[PROVIDED DATA]
=== Section Start ===

# Base excision repair - Corynebacterium glutamicum B253
KEGG pathway cgx03410
Organism: Corynebacterium glutamicum B253 (Prokaryotes > Bacteria > Actinomycetota > Corynebacterium)
Class: Genetic Information Processing > Replication and repair

[Genes]
- SB89_01590: endonuclease III [K10773; EC 3.2.2.-, 4.2.99.18]
- SB89_06840: uracil-DNA glycosylase [K03648; EC 3.2.2.27]
- SB89_12570: adenine glycosylase [K03575; EC 3.2.2.31]
- SB89_00640: 3-methyladenine DNA glycosylase [K03652; EC 3.2.2.21]
- SB89_09475: formamidopyrimidine-DNA glycosylase [K10563; EC 3.2.2.23, 4.2.99.18]
- SB89_14390: DNA glycosylase [K10563; EC 3.2.2.23, 4.2.99.18]
- SB89_04490: endonuclease [K05522; EC 3.2.2.-, 4.2.99.18]
- SB89_00750: 3-methyladenine DNA glycosylase [K01246; EC 3.2.2.20]
- SB89_13360: 3-methyladenine DNA glycosylase [K01246; EC 3.2.2.20]
- SB89_03550: exodeoxyribonuclease III [K01142; EC 3.1.11.2]
- SB89_12920: exodeoxyribonuclease III [K01142; EC 3.1.11.2]
- SB89_06990: DNA polymerase I [K02335; EC 2.7.7.7]
- SB89_06465: DNA ligase [K01972; EC 6.5.1.2]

=== Section End ===

[YOUR TASK] Across the whole listing, how many lines contain the string "Corynebacterium"? Give the number and no more.

[FINISHED EXERCISE] 2